SEMARANG – Sebanyak 832 kilafah dari 35 kabupaten/kota mengikuti Musabaqah Tilawatil Quran (MTQ) XXIX Jawa Tengah yang digelar di Semarang. Ajang tersebut merupakan gelaran luar jaringan (luring) pertama sejak pandemi tahun 2020.

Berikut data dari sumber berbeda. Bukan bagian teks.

KBase model GCF_000321415.2: Folate biosynthesis
Organism: Thioalkalivibrio nitratireducens DSM 14787
13 reactions and 11 genes.
The model file names no subsystems; reactions are grouped by the subsystem or pathway that their identifiers have in BiGG, VMH, KEGG or MetaCyc.

1. chorismate:L-glutamine aminotransferase, EC 2.6.1.85
   L-Glutamine + Chorismate <-> L-Glutamate + ADC  (cytosol)
   Genes: (TVNIR_RS01990 and TVNIR_RS01660) or TVNIR_RS01660 or TVNIR_RS07450
   KEGG R01716

2. 7,8-dihydropteroate:L-glutamate ligase (ADP-forming), EC 6.3.2.12, 6.3.2.17
   ATP + L-Glutamate + Dihydropteroate -> ADP + Phosphate + H+ + Dihydrofolate  (cytosol)
   Genes: TVNIR_RS05695
   KEGG R02237

3. Tetrahydrofolate:L-glutamate gamma-ligase (ADP-forming), EC 6.3.2.17
   ATP + L-Glutamate + Tetrahydrofolate -> ADP + Phosphate + H+ + THF-L-glutamate  (cytosol)
   Genes: TVNIR_RS05695
   KEGG R00942

4. 4-amino-4-deoxychorismate pyruvate-lyase, EC 4.1.3.38
   ADC -> Pyruvate + H+ + ABEE  (cytosol)
   Genes: TVNIR_RS07455
   KEGG R05553

5. 2-amino-4-hydroxy-6-hydroxymethyl-7,8-dihydropteridine-diphosphate:4-aminobenzoate 2-amino-4-hydroxydihydropteridine-6-methenyltransferase, EC 2.5.1.15
   ABEE + 2-Amino-4-hydroxy-6-hydroxymethyl-7-8-dihydropteridinediphosphate -> PPi + H+ + Dihydropteroate  (cytosol)
   Genes: TVNIR_RS14780
   KEGG R03067

6. 2-amino-4-hydroxy-6-hydroxymethyl-7,8-dihydropteridine:4-aminobenzoate 2-amino-4-hydroxydihydropteridine-6-methenyltransferase, EC 2.5.1.15
   ABEE + 6-hydroxymethyl dihydropterin <-> H2O + Dihydropteroate  (cytosol)
   Genes: TVNIR_RS14780
   KEGG R03066

7. GTP 8,9-hydrolase, EC 3.5.4.16
   H2O + GTP -> Formamidopyrimidine nucleoside triphosphate  (cytosol)
   Genes: TVNIR_RS11335
   KEGG R00428

8. formamidopyrimidine nucleoside triphosphate amidohydrolase, EC 3.5.4.16
   H2O + Formamidopyrimidine nucleoside triphosphate <-> Formate + H+ + 2,5-Diaminopyrimidine nucleoside triphosphate  (cytosol)
   Genes: TVNIR_RS11335
   KEGG R05046

9. 2,5-Diaminopyrimidine nucleoside triphosphate mutase, EC 3.5.4.16
   2,5-Diaminopyrimidine nucleoside triphosphate <-> 2,5-Diamino-6-(5'-triphosphoryl-3',4'-trihydroxy-2'-oxopentyl)- amino-4-oxopyrimidine  (cytosol)
   Genes: TVNIR_RS11335
   KEGG R05048

10. 2-Amino-4-hydroxy-6-(erythro-1,2,3-trihydroxypropyl) dihydropteridine triphosphate hydrolase, EC 3.5.4.16
   2,5-Diamino-6-(5'-triphosphoryl-3',4'-trihydroxy-2'-oxopentyl)- amino-4-oxopyrimidine -> H2O + 7,8-Dihydroneopterin 3'-triphosphate  (cytosol)
   Genes: TVNIR_RS11335
   KEGG R04639

11. 2-Amino-4-hydroxy-6-(erythro-1,2,3-trihydroxypropyl) dihydropteridine triphosphate phosphohydrolase (alkaline optimum), EC 3.1.3.1
   3 H2O + 7,8-Dihydroneopterin 3'-triphosphate -> 3 Phosphate + 3 H+ + Dihydroneopterin  (cytosol)
   Genes: TVNIR_RS16420
   KEGG R04620

12. 2-amino-4-hydroxy-6-(D-erythro-1,2,3-trihydroxypropyl)-7,8-dihydropteridine glycolaldehyde-lyase, EC 4.1.2.25
   Dihydroneopterin <-> Glycolaldehyde + 6-hydroxymethyl dihydropterin  (cytosol)
   Genes: TVNIR_RS02000
   KEGG R03504

13. ATP:2-amino-4-hydroxy-6-hydroxymethyl-7,8-dihydropteridine 6'-pyrophosphotransferase, EC 2.7.6.3
   ATP + 6-hydroxymethyl dihydropterin <-> AMP + H+ + 2-Amino-4-hydroxy-6-hydroxymethyl-7-8-dihydropteridinediphosphate  (cytosol)
   Genes: TVNIR_RS13325 and TVNIR_RS02005
   KEGG R03503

Wakil Gubernur Jawa Tengah, Taj Yasin Maimoen, saat menyampaikan sambutan Gubernur Jawa Tengah, Ganjar Pranowo, mengatakan bahwa selama lima tahun MTQ digelar secara terbatas di Asrama Haji Donohudan. Menurutnya, dengan gelaran luring saat ini akan menambah semangat dan persaingan masing-masing kilafah dalam mengikuti perlombaan.

“Terima kasih pak wali (Hedrar Prihadi) telah bersedia menjadi tuan rumah, mengingat dalam lima tahun terakhir MTQ diselenggarakan di Asrama Haji Donohudan, Boyolali. Dan selama 2 tahun ini kegiatan keagamaan dilaksanakan secara virtual. Alhamdulillah, Covid-19 berhasil kita kendalikan, dan berbagai kegiatan masyarakat sudah dapat diselenggarakan secara normal,” kata Taj Yasin saat pembukaan MTQ XXIX 2022 Jateng, di Lapangan Pancasila Semarang, Jumat (22/07/2022) malam.

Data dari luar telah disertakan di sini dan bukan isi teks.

Methane metabolism in an organism or community that the file does not name
Subsystem of model_acaldus2 (ruirnunes/MicrobialCommunity), a genome-scale metabolic model of an organism or community that the file does not name. It holds 13 reactions and 13 genes.

1. 2-Phospho-D-glycerate <=> Phosphoenolpyruvate + H2O, EC 4.2.1.11
   2-Phospho-D-glycerate <=> Phosphoenolpyruvate + H2O  (cytoplasmic)
   Genes: Atc_1827

2. ATP + Pyruvate + H2O <=> AMP + Phosphoenolpyruvate + Orthophosphate, EC 2.7.9.2
   ATP + H2O + Pyruvate <=> Phosphoenolpyruvate + AMP + Orthophosphate  (cytoplasmic)
   Genes: Atc_1330

3. H2O + Phosphoenolpyruvate + CO2 => Orthophosphate + Oxaloacetate, EC 4.1.1.31
   Phosphoenolpyruvate + CO2 + H2O => Orthophosphate + Oxaloacetate  (cytoplasmic)
   Genes: Atc_1791

4. (S)-Malate + NAD+ <=> Oxaloacetate + NADH + H+, EC 1.1.1.37, 1.1.1.299
   (S)-Malate + NAD+ <=> Oxaloacetate + NADH + H+  (cytoplasmic)
   Genes: Atc_0814

5. Acetyl-CoA + Orthophosphate <=> CoA + Acetyl phosphate, EC 2.3.1.8
   Orthophosphate + Acetyl-CoA <=> CoA + Acetyl phosphate  (cytoplasmic)
   Genes: Atc_1534

6. ATP + Acetate <=> ADP + Acetyl phosphate, EC 2.7.2.1, 2.7.2.15
   Acetate + ATP <=> ADP + Acetyl phosphate  (cytoplasmic)
   Genes: Atc_1324

7. NADPH + CO2 + H+ <=> NADP+ + Formate, EC 1.17.1.10
   NADPH + CO2 + H+ <=> NADP+ + Formate  (cytoplasmic)
   Genes: Atc_1650

8. 2-Phospho-D-glycerate <=> 3-Phospho-D-glycerate, EC 5.4.2.12, 5.4.2.11
   2-Phospho-D-glycerate <=> 3-Phospho-D-glycerate  (cytoplasmic)
   Genes: Atc_2668 or Atc_1329

9. Glycerone phosphate + D-Glyceraldehyde 3-phosphate <=> D-Fructose 1,6-bisphosphate, EC 4.1.2.13
   D-Glyceraldehyde 3-phosphate + Glycerone phosphate <=> D-Fructose 1,6-bisphosphate  (cytoplasmic)
   Genes: Atc_0075

10. D-Fructose 1,6-bisphosphate + H2O => D-Fructose 6-phosphate + Orthophosphate, EC 3.1.3.11
   D-Fructose 1,6-bisphosphate + H2O => Orthophosphate + D-Fructose 6-phosphate  (cytoplasmic)
   Genes: Atc_0070 or Atc_2865

11. ATP + D-Fructose 6-phosphate => ADP + D-Fructose 1,6-bisphosphate, EC 4.1.1.1
   ATP + D-Fructose 6-phosphate => ADP + D-Fructose 1,6-bisphosphate  (cytoplasmic)

12. L-Serine + 5,6,7,8-Tetrahydromethanopterin <=> 5,10-Methylenetetrahydromethanopterin + Glycine + H2O, EC 2.1.2.1
   L-Serine + 5,6,7,8-Tetrahydromethanopterin <=> Glycine + 5,10-Methylenetetrahydromethanopterin + H2O  (cytoplasmic)
   Genes: Atc_0579

13. 5,10-Methylenetetrahydrofolate + Glycine + H2O <=> Tetrahydrofolate + L-Serine, EC 2.1.2.1
   5,10-Methylenetetrahydrofolate + Glycine + H2O <=> L-Serine + Tetrahydrofolate  (cytoplasmic)
   Genes: Atc_0579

Taj Yasin juga mengingatkan kepada para peserta untuk senantiasa menerapkan protokol kesehatan selama berlomba. Dia menyampaikan bahwa Covid-19 masih ada, sehingga masyarakat perlu berhati-hati. Salah satu langkah mudah, menurutnya, adalah dengan mengenakan masker saat bepergian.

“Kewaspadaan harus terus ditingkatkan, karena Covid-19 masih ada. Protokol kesehatan harus tetap dijaga,”tandas ketua LPTQ Jateng ini.

Taj Yasin Maimoen berharap, pada penyelenggaraan MTQ yang akan datang, jumlah peserta bisa bertambah. Sebab, dirinya saat ini masih melihat beberapa cabang lomba yang tidak diikuti kabupaten/ kota.

Pada kesempatan itu Taj Yasin juga menyampaikan bahwa penyelenggaraan MTQ tingkat Provinsi Jawa Tengah saat ini sudah berbasis IT. Mulai dari pendaftaran, pelaksanaan hingga penilaiannya.

Penerapan IT ini selaras dengan MTQ tingkat nasional yang akan dilaksanakan di Kalimantan Selatan pada Oktober nanti. Pemanfaatan IT akan mendorong transparansi dan menciptakan akuntabilitas.

“Ini supaya masyarakat bisa mengetahui bagaimana MTQ ini dilaksanakan, penilaiannya bagaimana, mereka bisa mengikuti lewat IT itu di rumahnya masing-masing, sehingga tidak ada pertanyaan-pertanyaan lagi, seolah-olah bahwa itu hasil dari kami. Bukan ini dari juri dan memang benar-benar dilakukan seleksi secara adil, jujur dan terbuka,” pungkasnya.

Pembukaan MTQ XXIX Jawa Tengah 2022 ditandai dengan pemukulan bedug oleh Taj Yasin, didampingi oleh Walikota Semarang, Hendrar Prihadi, dan Kepala Kanwil Kemenag Jateng, Musta’in Ahmad.